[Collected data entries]
☆ ☆ ☆

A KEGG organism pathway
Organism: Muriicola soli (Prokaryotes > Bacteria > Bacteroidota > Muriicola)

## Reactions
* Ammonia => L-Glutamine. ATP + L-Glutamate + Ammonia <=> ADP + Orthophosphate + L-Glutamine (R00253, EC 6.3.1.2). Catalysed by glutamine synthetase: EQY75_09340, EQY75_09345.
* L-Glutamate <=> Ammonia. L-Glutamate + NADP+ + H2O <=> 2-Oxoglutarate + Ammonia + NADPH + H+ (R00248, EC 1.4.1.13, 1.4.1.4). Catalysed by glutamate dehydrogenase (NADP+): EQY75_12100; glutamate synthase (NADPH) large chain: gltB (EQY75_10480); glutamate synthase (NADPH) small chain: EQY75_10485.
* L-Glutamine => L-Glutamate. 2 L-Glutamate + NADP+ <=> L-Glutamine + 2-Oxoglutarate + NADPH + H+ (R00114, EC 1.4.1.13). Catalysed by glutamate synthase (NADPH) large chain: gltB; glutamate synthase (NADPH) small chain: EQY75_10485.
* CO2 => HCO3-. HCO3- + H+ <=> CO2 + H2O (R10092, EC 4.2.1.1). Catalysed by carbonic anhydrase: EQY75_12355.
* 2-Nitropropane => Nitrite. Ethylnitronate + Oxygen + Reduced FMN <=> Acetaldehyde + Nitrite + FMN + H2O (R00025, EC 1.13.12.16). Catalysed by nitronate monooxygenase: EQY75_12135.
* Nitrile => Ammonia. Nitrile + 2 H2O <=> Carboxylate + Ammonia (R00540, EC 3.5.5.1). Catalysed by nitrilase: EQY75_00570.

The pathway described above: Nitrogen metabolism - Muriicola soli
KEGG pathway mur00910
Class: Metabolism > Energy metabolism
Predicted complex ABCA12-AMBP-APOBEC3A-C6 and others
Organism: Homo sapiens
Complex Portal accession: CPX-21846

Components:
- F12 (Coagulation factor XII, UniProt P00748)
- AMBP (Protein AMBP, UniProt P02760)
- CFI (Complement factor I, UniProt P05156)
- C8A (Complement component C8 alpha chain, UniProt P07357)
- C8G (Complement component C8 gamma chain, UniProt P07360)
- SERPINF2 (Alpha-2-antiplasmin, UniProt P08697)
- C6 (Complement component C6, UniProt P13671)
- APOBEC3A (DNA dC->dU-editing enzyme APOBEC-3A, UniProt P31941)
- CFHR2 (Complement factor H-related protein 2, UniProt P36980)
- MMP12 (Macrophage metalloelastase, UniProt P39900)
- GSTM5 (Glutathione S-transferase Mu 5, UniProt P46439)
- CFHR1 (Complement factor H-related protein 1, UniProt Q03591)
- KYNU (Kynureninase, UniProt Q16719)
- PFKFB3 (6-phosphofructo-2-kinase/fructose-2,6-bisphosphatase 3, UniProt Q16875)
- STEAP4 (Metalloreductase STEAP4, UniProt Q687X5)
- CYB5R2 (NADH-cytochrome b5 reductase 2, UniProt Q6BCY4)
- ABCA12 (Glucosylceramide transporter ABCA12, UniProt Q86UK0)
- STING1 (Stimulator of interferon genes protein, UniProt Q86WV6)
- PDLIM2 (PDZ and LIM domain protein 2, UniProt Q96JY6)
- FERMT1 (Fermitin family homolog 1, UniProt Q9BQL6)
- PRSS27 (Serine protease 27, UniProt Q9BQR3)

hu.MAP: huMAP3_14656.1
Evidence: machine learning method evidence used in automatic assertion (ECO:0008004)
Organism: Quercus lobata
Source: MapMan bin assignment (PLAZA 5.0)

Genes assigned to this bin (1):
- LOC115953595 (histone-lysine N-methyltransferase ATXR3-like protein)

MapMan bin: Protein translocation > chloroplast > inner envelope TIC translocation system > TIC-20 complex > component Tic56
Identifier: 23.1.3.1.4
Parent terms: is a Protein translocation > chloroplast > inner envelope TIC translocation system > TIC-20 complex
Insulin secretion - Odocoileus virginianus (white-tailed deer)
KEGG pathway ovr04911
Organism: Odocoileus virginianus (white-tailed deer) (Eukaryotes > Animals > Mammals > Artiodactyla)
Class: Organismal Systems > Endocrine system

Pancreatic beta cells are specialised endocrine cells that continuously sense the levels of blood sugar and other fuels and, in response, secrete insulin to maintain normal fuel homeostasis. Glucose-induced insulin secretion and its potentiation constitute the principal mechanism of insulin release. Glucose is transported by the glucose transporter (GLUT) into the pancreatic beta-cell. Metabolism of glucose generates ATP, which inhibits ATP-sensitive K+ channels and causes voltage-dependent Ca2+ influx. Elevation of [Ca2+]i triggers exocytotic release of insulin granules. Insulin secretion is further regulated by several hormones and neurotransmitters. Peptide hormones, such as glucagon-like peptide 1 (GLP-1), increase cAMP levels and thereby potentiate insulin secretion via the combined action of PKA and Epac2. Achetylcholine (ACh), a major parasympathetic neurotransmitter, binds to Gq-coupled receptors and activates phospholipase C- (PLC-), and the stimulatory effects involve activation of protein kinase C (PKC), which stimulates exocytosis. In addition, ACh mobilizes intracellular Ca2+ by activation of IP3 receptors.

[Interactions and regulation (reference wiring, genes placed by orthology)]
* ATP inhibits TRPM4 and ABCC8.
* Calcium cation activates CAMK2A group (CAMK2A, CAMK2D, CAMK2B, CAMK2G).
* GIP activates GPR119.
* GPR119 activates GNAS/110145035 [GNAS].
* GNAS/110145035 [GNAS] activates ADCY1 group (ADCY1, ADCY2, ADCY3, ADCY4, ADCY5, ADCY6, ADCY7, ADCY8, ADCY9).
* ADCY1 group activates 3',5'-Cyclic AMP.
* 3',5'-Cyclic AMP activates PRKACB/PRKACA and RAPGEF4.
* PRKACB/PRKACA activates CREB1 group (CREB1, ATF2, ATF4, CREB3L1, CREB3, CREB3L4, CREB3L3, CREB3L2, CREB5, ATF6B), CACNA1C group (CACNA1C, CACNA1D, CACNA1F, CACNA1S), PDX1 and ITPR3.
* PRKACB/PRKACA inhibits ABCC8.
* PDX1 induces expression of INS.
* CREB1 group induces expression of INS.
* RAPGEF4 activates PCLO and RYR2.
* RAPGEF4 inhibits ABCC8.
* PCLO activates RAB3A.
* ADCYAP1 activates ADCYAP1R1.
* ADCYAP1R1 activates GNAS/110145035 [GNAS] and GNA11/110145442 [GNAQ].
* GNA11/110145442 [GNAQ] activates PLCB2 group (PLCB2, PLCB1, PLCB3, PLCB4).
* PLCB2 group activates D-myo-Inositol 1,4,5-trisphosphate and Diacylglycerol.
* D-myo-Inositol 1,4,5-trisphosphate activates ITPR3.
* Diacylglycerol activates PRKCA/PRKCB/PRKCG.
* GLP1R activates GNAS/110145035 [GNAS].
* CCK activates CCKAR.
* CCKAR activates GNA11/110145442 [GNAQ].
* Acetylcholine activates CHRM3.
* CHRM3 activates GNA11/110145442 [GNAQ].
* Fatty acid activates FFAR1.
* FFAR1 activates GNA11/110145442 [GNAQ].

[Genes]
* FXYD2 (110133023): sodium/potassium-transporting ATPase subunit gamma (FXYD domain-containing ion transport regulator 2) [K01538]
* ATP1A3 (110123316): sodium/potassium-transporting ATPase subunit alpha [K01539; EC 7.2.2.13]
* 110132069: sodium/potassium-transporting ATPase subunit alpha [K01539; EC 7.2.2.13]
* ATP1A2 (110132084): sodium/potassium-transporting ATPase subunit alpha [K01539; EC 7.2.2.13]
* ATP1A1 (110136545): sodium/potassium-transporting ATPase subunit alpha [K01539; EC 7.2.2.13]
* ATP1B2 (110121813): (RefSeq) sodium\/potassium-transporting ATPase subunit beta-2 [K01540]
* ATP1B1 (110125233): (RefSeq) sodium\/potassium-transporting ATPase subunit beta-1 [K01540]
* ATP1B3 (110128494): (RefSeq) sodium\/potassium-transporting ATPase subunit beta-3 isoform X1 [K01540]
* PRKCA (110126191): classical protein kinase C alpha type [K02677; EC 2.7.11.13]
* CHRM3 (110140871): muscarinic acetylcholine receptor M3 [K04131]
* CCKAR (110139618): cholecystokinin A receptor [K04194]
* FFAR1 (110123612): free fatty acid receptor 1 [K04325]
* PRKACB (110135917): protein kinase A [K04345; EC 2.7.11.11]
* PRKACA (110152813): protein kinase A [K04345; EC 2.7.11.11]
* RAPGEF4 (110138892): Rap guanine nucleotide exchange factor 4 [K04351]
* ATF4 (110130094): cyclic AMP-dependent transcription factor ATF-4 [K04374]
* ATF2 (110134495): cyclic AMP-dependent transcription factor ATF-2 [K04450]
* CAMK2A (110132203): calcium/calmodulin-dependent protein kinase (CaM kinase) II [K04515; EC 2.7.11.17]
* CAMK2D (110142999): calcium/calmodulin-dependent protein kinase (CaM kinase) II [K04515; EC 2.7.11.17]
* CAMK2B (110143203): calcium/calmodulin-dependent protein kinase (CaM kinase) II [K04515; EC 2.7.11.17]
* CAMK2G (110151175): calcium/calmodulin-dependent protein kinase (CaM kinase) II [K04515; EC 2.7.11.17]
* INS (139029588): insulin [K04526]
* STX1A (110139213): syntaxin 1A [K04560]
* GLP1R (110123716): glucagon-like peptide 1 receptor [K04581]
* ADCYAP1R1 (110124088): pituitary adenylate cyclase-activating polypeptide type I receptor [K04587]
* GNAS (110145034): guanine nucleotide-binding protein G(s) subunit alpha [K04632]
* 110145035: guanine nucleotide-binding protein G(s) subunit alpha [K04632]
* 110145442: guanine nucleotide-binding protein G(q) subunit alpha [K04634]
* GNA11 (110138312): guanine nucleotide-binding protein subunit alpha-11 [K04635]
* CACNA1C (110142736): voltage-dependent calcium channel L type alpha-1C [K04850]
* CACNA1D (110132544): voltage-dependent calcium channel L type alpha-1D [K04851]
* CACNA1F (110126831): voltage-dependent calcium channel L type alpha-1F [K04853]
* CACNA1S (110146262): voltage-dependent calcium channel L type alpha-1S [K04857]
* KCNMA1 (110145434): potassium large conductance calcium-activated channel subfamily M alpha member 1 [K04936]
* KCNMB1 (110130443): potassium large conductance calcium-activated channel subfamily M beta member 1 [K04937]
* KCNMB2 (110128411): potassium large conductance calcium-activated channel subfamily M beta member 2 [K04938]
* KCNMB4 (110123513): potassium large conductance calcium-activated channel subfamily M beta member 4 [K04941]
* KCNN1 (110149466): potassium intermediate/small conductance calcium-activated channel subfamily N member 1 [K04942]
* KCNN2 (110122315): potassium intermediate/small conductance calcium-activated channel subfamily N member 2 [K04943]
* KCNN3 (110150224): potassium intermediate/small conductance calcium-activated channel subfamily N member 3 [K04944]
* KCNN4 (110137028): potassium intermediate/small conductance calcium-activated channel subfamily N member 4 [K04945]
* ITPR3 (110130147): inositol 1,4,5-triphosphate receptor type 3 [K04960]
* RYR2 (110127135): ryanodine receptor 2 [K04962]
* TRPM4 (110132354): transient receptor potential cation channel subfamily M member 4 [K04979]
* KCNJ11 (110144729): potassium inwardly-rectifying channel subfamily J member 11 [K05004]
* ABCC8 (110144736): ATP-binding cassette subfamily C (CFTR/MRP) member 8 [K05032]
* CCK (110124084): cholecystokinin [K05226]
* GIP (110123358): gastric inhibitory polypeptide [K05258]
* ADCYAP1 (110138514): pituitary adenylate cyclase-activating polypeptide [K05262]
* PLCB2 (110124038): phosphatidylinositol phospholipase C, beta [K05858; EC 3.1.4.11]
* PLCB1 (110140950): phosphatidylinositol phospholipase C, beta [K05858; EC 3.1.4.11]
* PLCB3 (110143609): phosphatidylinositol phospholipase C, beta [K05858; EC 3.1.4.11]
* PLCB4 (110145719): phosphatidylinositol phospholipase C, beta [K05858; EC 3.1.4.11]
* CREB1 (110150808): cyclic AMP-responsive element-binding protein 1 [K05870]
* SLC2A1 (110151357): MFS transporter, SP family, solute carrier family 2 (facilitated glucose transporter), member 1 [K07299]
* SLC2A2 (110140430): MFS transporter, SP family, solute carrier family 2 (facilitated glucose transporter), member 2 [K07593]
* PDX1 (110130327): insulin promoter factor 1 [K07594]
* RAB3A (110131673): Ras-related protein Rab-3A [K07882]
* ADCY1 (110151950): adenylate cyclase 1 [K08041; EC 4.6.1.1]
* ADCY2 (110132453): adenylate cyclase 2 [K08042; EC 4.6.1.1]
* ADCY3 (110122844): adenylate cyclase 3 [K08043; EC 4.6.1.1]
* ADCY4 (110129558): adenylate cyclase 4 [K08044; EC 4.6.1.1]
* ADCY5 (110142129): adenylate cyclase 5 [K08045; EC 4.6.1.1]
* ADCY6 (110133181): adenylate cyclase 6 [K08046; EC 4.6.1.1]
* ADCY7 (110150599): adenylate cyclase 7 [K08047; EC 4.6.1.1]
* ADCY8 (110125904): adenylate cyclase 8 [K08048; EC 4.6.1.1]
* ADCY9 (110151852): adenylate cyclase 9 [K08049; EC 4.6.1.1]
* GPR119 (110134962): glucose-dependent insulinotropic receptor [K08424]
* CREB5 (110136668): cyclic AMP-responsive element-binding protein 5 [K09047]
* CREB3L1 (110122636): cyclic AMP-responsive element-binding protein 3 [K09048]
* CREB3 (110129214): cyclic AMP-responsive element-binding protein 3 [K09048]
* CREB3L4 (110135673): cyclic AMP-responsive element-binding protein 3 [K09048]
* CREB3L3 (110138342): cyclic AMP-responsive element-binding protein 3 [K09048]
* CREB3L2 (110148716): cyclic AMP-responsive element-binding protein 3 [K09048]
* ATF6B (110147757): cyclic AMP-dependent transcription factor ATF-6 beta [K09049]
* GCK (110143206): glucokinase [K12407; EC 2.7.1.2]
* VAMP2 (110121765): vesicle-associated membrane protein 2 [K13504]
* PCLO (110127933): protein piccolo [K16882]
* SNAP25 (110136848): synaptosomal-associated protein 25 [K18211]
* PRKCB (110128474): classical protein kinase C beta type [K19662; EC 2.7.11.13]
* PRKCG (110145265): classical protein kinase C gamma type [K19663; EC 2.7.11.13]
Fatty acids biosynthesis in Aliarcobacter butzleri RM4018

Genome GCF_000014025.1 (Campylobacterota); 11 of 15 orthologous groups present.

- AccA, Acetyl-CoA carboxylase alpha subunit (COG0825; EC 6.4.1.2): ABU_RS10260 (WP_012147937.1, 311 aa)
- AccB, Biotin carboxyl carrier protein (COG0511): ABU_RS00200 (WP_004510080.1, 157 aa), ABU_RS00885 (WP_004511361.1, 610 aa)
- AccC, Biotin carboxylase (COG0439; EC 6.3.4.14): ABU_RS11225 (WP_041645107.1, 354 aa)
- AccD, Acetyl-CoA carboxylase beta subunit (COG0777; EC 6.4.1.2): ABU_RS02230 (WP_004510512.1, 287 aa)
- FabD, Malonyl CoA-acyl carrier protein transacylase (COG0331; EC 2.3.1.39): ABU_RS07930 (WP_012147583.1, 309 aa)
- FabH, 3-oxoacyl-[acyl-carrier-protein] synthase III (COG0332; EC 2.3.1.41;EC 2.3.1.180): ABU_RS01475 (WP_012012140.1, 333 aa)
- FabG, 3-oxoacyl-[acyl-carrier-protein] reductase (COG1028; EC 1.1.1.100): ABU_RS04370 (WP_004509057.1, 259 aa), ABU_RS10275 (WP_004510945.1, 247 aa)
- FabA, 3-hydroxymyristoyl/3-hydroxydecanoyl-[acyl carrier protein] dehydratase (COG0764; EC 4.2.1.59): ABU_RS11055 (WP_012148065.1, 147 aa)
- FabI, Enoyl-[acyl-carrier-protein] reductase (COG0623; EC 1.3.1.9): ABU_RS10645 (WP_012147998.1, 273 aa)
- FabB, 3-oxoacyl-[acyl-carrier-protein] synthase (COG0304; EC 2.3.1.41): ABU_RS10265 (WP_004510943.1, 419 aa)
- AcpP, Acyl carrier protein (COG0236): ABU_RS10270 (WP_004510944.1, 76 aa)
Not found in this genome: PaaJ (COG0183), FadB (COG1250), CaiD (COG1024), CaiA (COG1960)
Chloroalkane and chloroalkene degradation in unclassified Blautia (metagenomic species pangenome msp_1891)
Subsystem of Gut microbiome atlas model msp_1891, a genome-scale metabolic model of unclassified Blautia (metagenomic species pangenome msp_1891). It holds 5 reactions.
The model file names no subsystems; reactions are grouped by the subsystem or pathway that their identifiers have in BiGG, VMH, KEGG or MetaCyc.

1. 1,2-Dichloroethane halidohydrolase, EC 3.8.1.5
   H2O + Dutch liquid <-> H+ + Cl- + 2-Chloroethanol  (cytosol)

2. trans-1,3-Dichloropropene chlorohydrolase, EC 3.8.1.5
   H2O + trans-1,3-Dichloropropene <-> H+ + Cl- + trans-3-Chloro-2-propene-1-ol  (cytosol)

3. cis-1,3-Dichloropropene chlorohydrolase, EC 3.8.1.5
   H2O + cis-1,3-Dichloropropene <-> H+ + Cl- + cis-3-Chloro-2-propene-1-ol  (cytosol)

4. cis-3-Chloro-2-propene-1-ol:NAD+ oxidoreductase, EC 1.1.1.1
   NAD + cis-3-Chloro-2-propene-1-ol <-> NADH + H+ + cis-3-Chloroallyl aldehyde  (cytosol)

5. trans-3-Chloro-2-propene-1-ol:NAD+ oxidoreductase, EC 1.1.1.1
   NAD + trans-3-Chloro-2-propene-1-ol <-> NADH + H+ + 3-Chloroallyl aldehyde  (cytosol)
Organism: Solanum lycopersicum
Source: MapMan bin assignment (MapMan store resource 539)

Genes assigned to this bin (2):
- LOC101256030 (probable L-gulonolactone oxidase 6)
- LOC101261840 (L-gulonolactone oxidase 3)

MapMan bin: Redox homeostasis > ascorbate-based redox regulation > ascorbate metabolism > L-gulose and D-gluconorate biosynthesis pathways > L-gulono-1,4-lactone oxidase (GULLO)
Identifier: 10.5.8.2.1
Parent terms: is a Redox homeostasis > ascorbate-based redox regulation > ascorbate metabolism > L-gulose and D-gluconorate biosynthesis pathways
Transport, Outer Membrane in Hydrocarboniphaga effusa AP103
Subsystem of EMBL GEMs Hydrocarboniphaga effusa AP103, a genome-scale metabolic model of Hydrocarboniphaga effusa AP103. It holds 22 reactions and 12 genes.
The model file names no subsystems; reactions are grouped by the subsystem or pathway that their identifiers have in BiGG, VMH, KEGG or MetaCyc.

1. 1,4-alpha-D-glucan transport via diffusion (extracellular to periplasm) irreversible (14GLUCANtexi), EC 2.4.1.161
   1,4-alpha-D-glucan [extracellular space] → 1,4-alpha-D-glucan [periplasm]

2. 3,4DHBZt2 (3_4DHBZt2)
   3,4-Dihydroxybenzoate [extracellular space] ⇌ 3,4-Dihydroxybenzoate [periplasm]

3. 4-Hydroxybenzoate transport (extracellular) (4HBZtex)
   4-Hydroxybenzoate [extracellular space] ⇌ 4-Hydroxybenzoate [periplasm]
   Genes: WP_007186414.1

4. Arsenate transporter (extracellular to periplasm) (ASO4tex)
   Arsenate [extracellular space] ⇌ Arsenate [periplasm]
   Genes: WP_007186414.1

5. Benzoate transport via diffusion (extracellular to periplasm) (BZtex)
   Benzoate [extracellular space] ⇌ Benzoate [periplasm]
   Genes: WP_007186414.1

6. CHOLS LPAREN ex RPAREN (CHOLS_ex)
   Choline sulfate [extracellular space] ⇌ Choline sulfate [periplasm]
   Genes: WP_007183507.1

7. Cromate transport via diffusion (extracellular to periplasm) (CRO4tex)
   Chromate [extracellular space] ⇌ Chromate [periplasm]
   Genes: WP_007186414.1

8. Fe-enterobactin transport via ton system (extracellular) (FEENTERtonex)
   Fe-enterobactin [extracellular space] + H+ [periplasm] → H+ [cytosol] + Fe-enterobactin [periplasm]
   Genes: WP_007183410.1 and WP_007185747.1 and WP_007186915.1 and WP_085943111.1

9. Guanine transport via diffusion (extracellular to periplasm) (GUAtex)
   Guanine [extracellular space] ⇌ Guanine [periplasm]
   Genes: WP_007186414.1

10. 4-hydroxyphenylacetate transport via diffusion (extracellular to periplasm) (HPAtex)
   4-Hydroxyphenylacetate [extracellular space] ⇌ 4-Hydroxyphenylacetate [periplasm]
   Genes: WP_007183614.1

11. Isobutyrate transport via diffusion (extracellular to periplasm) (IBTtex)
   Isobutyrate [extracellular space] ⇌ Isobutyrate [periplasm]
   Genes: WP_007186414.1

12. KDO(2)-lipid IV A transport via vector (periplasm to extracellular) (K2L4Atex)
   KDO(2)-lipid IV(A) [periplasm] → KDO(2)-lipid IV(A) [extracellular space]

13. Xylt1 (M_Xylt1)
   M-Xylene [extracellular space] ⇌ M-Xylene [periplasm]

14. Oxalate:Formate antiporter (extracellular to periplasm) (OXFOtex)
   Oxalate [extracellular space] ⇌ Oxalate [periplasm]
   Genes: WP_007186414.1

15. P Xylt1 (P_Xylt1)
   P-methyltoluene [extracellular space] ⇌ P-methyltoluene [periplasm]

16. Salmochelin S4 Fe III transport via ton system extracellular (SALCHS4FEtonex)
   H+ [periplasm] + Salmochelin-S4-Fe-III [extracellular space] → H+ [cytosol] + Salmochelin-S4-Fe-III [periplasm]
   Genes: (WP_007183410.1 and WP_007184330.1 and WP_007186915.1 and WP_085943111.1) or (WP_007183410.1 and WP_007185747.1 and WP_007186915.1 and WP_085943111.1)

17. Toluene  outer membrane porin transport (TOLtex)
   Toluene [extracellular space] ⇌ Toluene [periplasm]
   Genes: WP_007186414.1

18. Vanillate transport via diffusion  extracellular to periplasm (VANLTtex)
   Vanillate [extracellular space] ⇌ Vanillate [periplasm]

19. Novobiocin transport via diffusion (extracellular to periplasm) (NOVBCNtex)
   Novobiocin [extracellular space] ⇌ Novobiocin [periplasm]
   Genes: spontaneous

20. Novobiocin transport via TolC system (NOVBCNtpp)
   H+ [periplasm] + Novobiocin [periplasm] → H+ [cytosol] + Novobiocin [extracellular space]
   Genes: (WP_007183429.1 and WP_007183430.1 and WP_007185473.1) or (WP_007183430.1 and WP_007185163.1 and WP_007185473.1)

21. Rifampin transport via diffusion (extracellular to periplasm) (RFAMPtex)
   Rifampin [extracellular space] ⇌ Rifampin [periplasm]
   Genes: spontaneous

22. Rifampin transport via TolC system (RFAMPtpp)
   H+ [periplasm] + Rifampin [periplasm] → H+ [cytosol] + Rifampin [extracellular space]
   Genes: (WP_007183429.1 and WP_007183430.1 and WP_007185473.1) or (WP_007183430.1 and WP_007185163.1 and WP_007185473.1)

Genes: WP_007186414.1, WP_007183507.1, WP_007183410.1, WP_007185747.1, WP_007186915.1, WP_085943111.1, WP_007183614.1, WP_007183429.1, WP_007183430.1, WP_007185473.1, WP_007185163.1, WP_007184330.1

☆ ☆ ☆

• _Exercise brief_: Lines with "glucan": find them in the data and copy each one.

• _Final answer_:
1. 1,4-alpha-D-glucan transport via diffusion (extracellular to periplasm) irreversible (14GLUCANtexi), EC 2.4.1.161
   1,4-alpha-D-glucan [extracellular space] → 1,4-alpha-D-glucan [periplasm]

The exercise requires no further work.